Cancer Update – July 2012
Well I could have called this blog post “The Good, The Bad and The Ugly” but there really wasn’t anything particularly ugly about today so I’ve gone with a relatively boring title.
Today’s visit to the Auckland Hospital Oncology department was a new chapter in my journey through cancer. They gave me the bad news first, followed by the good (not that I had a choice). The June CT scan had shown the cancer was still there. And it was bigger. And there was more of it. And it had resurfaced in my neck around the area where I was operated on in December.
Where’s the good news I hear you ask. Well, that test that I had to determine if I was genetically eligible for a new type of drug (B-Raf inhibitor) came back positive. This is great news as the success rates of the B-Raf inhibitors are a lot higher than traditional chemotherapy drugs – recent trials of the drug Dabrafenib have shown a 47% partial success rate and a 3% complete success rate, far higher than the 6% success rate with the 40-year old chemotherapy drug dacarbazine (DTIC) commonly used for treating patients with metastatic melanoma.

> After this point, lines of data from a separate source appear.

21. MAR04663, EC 2.4.2.1
   Pi + xanthosine ⇌ ribose-1-phosphate + xanthine  (cytosol)
   Genes: PNP
   Evidence: PMID 2301, 37803

22. MAR04651, EC 2.4.2.15, 2.4.2.1
   guanosine + Pi ⇌ guanine + ribose-1-phosphate  (cytosol)
   Genes: PNP
   Evidence: PMID 2301, 37803

23. MAR04452, EC 2.4.2.8
   GMP + PPi ⇌ guanine + PRPP  (cytosol)
   Genes: HPRT1
   Evidence: PMID 15178494, 17081813, 7402756

24. MAR04518, EC 3.5.4.3
   guanine + H2O → NH3 + xanthine  (cytosol)
   Genes: GDA
   Evidence: PMID 10348987, 14342518, 16742482, 4821397, 4822729, 950009 Closed in the default model.

25. MAR04664, EC 2.4.2.22
   PRPP + xanthine → PPi + xanthosine-5-phosphate  (cytosol)
   Genes: HPRT1

26. MAR04046, EC 6.3.5.2
   ATP + glutamine + H2O + xanthosine-5-phosphate → AMP + glutamate + GMP + 2 H+ + PPi  (cytosol)
   Genes: GMPS
   Evidence: PMID 3436958, 6260205, 8089153

27. MAR04020, EC 2.7.4.8
   ADP + GDP ⇌ ATP + GMP  (cytosol)
   Genes: GUK1
   Evidence: PMID 8663313

28. MAR04419, EC 1.7.1.7
   GMP + H+ + NADPH → IMP + NADP+ + NH3  (cytosol)
   Genes: GMPR2 or GMPR
   Evidence: PMID 12009299, 12669231 Closed in the default model.

29. MAR04038, EC 3.5.4.10
   FAICAR ⇌ H2O + IMP  (cytosol)
   Genes: ATIC
   Evidence: PMID 8567683, 9332377

30. MAR04040, EC 1.1.1.205
   H2O + IMP + NAD+ → H+ + NADH + xanthosine-5-phosphate  (cytosol)
   Genes: IMPDH1 or IMPDH2
   Evidence: PMID 4371273

31. MAR04453, EC 6.3.4.1
   ATP + NH3 + xanthosine-5-phosphate → AMP + GMP + H+ + PPi  (cytosol)
   Genes: GMPS
   Evidence: PMID 6260205, 6698284, 7559506, 7706277, 8089153

32. MAR04449, EC 3.1.3.5
   GMP + H2O → guanosine + Pi  (cytosol)
   Genes: ACP3 or NT5C2 or NT5C1A or NT5C3A or NT5C or NT5E or NT5C3B or RBAK or NT5C1B or NT5M or NT5C1B-RDH14
   Evidence: PMID 10899995 Closed in the default model.

33. MAR04705, EC 3.1.3.5
   H2O + xanthosine-5-phosphate → Pi + xanthosine  (cytosol)
   Genes: ACP3 or NT5C2 or NT5C1A or NT5C3A or NT5C or NT5E or NT5C3B or RBAK or NT5C1B or NT5M or NT5C1B-RDH14
   Evidence: PMID 11690631, 17405878, 6284244, 7999131

34. MAR04042, EC 6.3.4.4
   aspartate + GTP + IMP → adenylosuccinate + GDP + 2 H+ + Pi  (cytosol)
   Genes: ADSS2 or ADSS1
   Evidence: PMID 1592113

35. MAR04412, EC 4.3.2.2
   AMP + fumarate ⇌ adenylosuccinate  (cytosol)
   Genes: TNRC6B or ADSL
   Evidence: PMID 1872474

36. MAR04417, EC 3.1.3.5
   H2O + IMP → inosine + Pi  (cytosol)
   Genes: ACP3 or NT5C2 or NT5C1A or NT5C3A or NT5C or NT5E or NT5C3B or RBAK or NT5C1B or NT5M or NT5C1B-RDH14
   Evidence: PMID 11690631, 7999131 Closed in the default model.

37. Insosine Kinase (MAR08975)
   ATP + inosine → ADP + H+ + IMP  (cytosol) Closed in the default model.

38. MAR04603, EC 2.4.2.1, 2.4.2.4
   2-deoxy-D-ribose-1-phosphate + guanine ⇌ deoxyguanosine + Pi  (cytosol)
   Genes: TYMP or PNP
   Evidence: PMID 2301, 37803

39. MAR04600, EC 2.7.1.113
   ATP + deoxyguanosine → ADP + dGMP + H+  (cytosol)
   Genes: DGUOK
   Evidence: PMID 15748706

40. MAR04602, EC 3.1.3.5
   dGMP + H2O → deoxyguanosine + Pi  (cytosol)
   Genes: ACP3 or NT5C2 or NT5C1A or NT5C3A or NT5C or NT5E or NT5C3B or RBAK or NT5C1B or NT5M or NT5C1B-RDH14
   Evidence: PMID 11690631, 17405878, 6284244, 7999131 Closed in the default model.

41. MAR05353, EC 2.7.4.8
   ADP + dGDP ⇌ ATP + dGMP  (cytosol)
   Genes: GUK1
   Evidence: PMID 164875, 211390, 3024975, 4307347, 5552394

42. MAR04085, EC 2.4.2.7
   AMP + PPi ⇌ adenine + PRPP  (cytosol)
   Genes: APRT
   Evidence: PMID 6778226, 692402

43. MAR04695, EC 2.4.2.1, 2.4.2.4
   2-deoxy-D-ribose-1-phosphate + adenine ⇌ deoxyadenosine + Pi  (cytosol)
   Genes: TYMP or PNP
   Evidence: PMID 2301, 37803

44. MAR04694, EC 3.5.4.4
   deoxyadenosine + H2O → deoxyinosine + NH3  (cytosol)
   Genes: ADA2 or ADA
   Evidence: PMID 12381379, 4625871, 9388

45. MAR04709, EC 2.4.2.1, 2.4.2.4
   2-deoxy-D-ribose-1-phosphate + hypoxanthine ⇌ deoxyinosine + Pi  (cytosol)
   Genes: TYMP or PNP
   Evidence: PMID 2301, 37803

46. MAR09797
   adenine + H2O → hypoxanthine + NH3  (cytosol) Closed in the default model.

47. MAR04520, EC 1.17.3.2
   H2O + hypoxanthine + O2 → H2O2 + xanthine  (cytosol)
   Genes: XDH
   Evidence: PMID 11993848, 1643670, 3010873, 8343533 Closed in the default model.

48. MAR04406, EC 2.4.2.14
   glutamine + H2O + PRPP → 5-phosphoribosylamine + glutamate + PPi  (cytosol)
   Genes: PPAT
   Evidence: PMID 447621, 8380692

49. MAR04799, EC 6.3.4.13
   5-phosphoribosylamine + ATP + glycine → ADP + GAR + H+ + Pi  (cytosol)
   Genes: GART
   Evidence: PMID 8299947

50. Adenosine Kinase (MAR07754)
   adenosine + GTP → AMP + GDP + H+  (cytosol)
   Evidence: PMID 16816105, 17403938 Closed in the default model.

51. Adenosine Kinase (MAR07803)
   adenosine + dGTP → AMP + dGDP + H+  (cytosol)
   Evidence: PMID 16816105, 17403938 Closed in the default model.

52. MAR04573, EC 2.7.1.40
   dGDP + H+ + PEP → dGTP + pyruvate  (cytosol)
   Genes: PKM or PKLR
   Evidence: PMID 1009117, 7154942

53. MAR04570, EC 2.7.4.6
   ADP + dGTP → ATP + dGDP  (cytosol)
   Genes: NME1-NME2 or NME3 or NME4 or NME5 or NME7 or NME6 or NME1 or NME2
   Evidence: PMID 11768308, 2546816, 2832402 Closed in the default model.

54. MAR04081, EC 3.1.3.5
   AMP + H2O → adenosine + Pi  (extracellular)
   Genes: ACP3 or NT5C2 or NT5C1A or NT5C3A or NT5C or NT5E or NT5C3B or RBAK or NT5C1B or NT5M or NT5C1B-RDH14
   Evidence: PMID 1550832 Closed in the default model.

55. MAR04482, EC 3.5.4.4
   adenosine + H2O → inosine + NH3  (extracellular)
   Genes: ADA2 or ADA
   Evidence: PMID 15016824

56. MAR04082, EC 3.1.3.5
   AMP + H2O → adenosine + Pi  (mitochondria)
   Genes: ACP3 or NT5C2 or NT5C1A or NT5C3A or NT5C or NT5E or NT5C3B or RBAK or NT5C1B or NT5M or NT5C1B-RDH14
   Evidence: PMID 1550832 Closed in the default model.

57. MAR04022, EC 4.6.1.1, 4.6.1.2
   GTP → cGMP + PPi  (cytosol)
   Genes: (GUCY1B1 and GUCY1A1) or GUCY2C or ADCY2 or GUCY2F or ADCY7 or ADCY4 or GUCY2D or ADCY3 or ADCY10 or GUCY1A2 or ADCY8 or NPR2 or ADCY9 or ADCY1 or NPR1 or ADCY5 or ADCY6
   Evidence: PMID 11952099

58. MAR04048, EC 3.1.4.17, 3.1.4.35
   cGMP + H2O → GMP + H+  (cytosol)
   Genes: PDE4A or PDE8A or PDE6C or PDE4C or PDE10A or PDE8B or PDE4D or PDE1A or PDE1B or PDE11A or PDE6A or PDE6B or IL18BP or PDE5A or PDE6H or PDE3B or PDE1C or PDE6D or PDE9A or PDE7B or PDE3A or PDE4B or PDE6G or PDE2A or PDE7A
   Evidence: PMID 14604994 Closed in the default model.

59. MAR04080, EC 3.5.4.17, 3.5.4.6
   AMP + H2O → IMP + NH3  (cytosol)
   Genes: AMPD2 or AMPD1 or AMPD3
   Evidence: PMID 12482028, 7034783 Closed in the default model.

60. MAR04086, EC 2.4.2.7
   AMP + PPi ⇌ adenine + PRPP  (extracellular)
   Genes: APRT
   Evidence: PMID 6778226, 692402

61. MAR04134, EC 3.6.1.5, 3.6.1.6, 3.6.1.42
   GDP + H2O → GMP + H+ + Pi  (extracellular)
   Genes: ENTPD2 or ENTPD1 or ENTPD3 or CANT1 or ENTPD5 or ENTPD8 or ENTPD4 or ENTPD6
   Evidence: PMID 8529670

62. MAR04450, EC 3.1.3.5
   GMP + H2O → guanosine + Pi  (extracellular)
   Genes: ACP3 or NT5C2 or NT5C1A or NT5C3A or NT5C or NT5E or NT5C3B or RBAK or NT5C1B or NT5M or NT5C1B-RDH14
   Evidence: PMID 10899995

63. MAR04135, EC 2.7.4.8
   ADP + GDP ⇌ ATP + GMP  (mitochondria)
   Genes: GUK1
   Evidence: PMID 8663313

64. MAR04451, EC 2.7.1.73
   ADP + GMP + H+ → ATP + guanosine  (mitochondria)

65. MAR04168, EC 3.6.1.19, 3.6.1.8
   GTP + H2O → GMP + H+ + PPi  (cytosol)
   Genes: ITPA
   Evidence: PMID 11278832, 4310599

66. MAR04171, EC 2.7.1.40
   GDP + H+ + PEP → GTP + pyruvate  (cytosol)
   Genes: PKM or PKLR
   Evidence: PMID 1009117, 7154942

67. MAR04290, EC 3.6.1.5
   H2O + ITP → H+ + IDP + Pi  (extracellular)
   Genes: ENTPD1 or ENTPD3 or ENTPD8
   Evidence: PMID 15652174, 16752921, 17095758 Closed in the default model.

68. MAR04486, EC 2.7.1.1
   glucose + ITP → glucose-6-phosphate + H+ + IDP  (cytosol)
   Genes: HKDC1 or HK1 or HK2 or HK3
   Evidence: PMID 16906315, 7061426, 7150652, 8717435 Closed in the default model.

The next step in my case is for the hospital to apply to the Dabrafenib drug manufacturer GlaxoSmithKline for me to go onto their drug trial on ‘compassionate grounds’ as the drug is not funded by the NZ government at this stage. This process may up to 4-6 weeks although it could be quicker.
If there’s one thing doctors don’t generally like, it’s uncertainty. When the young doctor told me they really had no idea how effective the new drug might be in my situation, her body language conveyed a feeling of empathy for our situation. That’s why she seemed a little surprised when my wife Tracy told her how great the uncertainty was because it meant there was every opportunity for something good to happen.
Of course, what Tracy was alluding to was God’s ability to heal me from cancer completely. That ‘not knowing the outcome’ factor that could have brought fear and worry to our hearts instead brought excitement and expectancy about what God can and will do for us.
Whatever the uncertain situations we face in life, we have to choose to focus on the positive outcomes and speak them out as though they were a done deal. Otherwise if we speak the negative outcomes over our situation we take ourselves out of the realm of the miraculous and become subject to the power of the ‘natural odds’.
So the future looks bright for me. How does yours look?